WORK INSTRUCTIONS: Filter the data for lines with the word "tubulin" and copy those lines.

DATA FOR REVIEW:

------------------------------------------------------------------------

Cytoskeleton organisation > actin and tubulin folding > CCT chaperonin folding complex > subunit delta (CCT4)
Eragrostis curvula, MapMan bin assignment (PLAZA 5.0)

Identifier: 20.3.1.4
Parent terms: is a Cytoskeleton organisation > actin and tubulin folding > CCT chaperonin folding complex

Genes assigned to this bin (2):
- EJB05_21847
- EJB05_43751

------------------------------------------------------------------------

RESULT FOR THIS EXERCISE:
Cytoskeleton organisation > actin and tubulin folding > CCT chaperonin folding complex > subunit delta (CCT4)
Parent terms: is a Cytoskeleton organisation > actin and tubulin folding > CCT chaperonin folding complex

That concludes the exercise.